### Task to carry out:
Go through the following listing and count each line that contains the string "BRENDA"; the answer is that number alone.

### Supplied entries:
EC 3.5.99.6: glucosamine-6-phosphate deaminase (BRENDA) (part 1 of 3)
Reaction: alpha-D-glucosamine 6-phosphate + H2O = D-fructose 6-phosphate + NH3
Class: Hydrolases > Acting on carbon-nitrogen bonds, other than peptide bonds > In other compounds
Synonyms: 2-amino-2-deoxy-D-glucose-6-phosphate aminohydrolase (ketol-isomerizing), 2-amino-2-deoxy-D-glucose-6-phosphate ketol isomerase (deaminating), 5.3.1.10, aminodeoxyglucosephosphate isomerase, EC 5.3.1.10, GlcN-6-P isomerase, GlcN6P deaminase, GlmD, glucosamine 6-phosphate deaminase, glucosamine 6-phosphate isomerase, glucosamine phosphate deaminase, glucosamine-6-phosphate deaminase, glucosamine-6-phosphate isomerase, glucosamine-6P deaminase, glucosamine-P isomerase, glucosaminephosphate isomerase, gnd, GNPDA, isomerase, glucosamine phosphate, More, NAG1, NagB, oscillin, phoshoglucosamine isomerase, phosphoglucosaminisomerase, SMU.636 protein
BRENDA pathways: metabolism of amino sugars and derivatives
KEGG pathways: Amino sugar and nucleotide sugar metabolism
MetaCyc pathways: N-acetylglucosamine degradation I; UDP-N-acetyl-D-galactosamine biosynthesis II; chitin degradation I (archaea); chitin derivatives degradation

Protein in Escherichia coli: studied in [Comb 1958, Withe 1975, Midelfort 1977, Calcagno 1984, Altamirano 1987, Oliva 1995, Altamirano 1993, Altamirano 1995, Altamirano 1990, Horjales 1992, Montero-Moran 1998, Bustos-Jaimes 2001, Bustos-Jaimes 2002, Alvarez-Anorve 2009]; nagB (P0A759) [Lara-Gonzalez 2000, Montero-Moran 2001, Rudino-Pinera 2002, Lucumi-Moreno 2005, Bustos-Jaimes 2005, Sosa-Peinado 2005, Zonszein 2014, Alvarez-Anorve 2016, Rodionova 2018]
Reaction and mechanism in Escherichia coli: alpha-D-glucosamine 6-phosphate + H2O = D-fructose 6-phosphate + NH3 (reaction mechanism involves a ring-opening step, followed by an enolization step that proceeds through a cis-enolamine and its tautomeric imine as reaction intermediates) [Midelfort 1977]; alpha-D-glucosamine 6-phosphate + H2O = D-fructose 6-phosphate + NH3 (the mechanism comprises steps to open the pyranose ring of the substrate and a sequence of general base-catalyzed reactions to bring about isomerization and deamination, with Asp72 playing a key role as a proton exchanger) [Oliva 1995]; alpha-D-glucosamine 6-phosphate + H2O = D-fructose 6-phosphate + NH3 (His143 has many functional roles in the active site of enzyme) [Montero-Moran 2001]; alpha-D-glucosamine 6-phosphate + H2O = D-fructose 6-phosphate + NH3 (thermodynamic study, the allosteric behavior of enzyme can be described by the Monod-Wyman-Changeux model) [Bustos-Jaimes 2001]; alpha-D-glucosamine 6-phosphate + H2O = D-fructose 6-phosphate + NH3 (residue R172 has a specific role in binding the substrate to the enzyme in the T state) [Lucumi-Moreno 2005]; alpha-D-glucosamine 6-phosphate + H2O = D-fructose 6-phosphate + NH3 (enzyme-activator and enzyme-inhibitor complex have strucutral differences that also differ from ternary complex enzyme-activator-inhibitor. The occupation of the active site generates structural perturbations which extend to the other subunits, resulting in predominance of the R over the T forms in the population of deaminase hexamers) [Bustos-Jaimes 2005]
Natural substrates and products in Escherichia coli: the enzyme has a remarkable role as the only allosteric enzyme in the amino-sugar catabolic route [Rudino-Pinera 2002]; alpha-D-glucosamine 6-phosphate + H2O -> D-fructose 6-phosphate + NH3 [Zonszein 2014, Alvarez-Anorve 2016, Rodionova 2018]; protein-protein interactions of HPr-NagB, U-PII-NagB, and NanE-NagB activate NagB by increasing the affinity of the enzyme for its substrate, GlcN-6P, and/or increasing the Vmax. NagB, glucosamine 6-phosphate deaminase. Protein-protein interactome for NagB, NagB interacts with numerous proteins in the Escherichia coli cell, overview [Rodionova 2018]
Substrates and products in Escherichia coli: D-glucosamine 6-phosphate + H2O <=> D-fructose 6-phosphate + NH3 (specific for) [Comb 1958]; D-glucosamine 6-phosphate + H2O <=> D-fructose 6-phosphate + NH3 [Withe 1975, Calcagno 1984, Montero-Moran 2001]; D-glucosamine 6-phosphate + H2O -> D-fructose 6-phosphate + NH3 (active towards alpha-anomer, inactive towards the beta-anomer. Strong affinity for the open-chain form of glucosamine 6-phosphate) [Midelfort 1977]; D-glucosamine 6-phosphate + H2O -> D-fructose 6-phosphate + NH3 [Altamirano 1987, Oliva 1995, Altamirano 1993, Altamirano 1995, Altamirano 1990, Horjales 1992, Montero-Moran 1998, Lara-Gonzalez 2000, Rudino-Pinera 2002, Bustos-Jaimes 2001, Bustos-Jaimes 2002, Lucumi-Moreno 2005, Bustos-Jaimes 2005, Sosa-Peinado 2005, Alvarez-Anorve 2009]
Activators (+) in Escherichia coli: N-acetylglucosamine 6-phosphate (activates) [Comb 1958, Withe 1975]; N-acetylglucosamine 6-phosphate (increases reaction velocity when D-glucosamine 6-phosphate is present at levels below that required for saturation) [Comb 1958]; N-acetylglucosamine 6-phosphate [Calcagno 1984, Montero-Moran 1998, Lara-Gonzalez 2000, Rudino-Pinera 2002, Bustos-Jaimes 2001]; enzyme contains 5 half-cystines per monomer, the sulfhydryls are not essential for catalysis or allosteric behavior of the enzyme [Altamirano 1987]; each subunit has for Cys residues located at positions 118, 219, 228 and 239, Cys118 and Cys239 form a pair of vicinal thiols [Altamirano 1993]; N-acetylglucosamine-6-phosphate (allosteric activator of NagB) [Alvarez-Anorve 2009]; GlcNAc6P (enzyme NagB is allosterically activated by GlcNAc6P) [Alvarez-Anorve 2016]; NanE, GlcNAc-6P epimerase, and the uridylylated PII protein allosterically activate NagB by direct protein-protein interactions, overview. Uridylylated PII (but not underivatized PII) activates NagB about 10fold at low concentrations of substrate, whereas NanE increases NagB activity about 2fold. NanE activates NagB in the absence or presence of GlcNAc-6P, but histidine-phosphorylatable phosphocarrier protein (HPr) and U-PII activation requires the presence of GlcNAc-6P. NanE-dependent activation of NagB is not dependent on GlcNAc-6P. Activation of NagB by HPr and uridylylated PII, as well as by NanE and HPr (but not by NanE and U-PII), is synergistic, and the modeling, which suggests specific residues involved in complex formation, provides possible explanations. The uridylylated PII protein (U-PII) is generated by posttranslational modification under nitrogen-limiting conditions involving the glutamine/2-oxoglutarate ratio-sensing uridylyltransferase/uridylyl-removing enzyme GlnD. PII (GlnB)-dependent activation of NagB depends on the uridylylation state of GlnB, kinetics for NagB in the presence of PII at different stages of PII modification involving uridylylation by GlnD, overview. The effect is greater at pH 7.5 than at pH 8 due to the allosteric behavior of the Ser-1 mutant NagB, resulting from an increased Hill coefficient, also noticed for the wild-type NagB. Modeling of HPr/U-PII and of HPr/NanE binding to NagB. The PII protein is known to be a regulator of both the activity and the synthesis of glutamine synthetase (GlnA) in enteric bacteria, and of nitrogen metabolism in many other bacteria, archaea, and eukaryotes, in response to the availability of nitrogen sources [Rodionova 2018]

### Result of this task:
2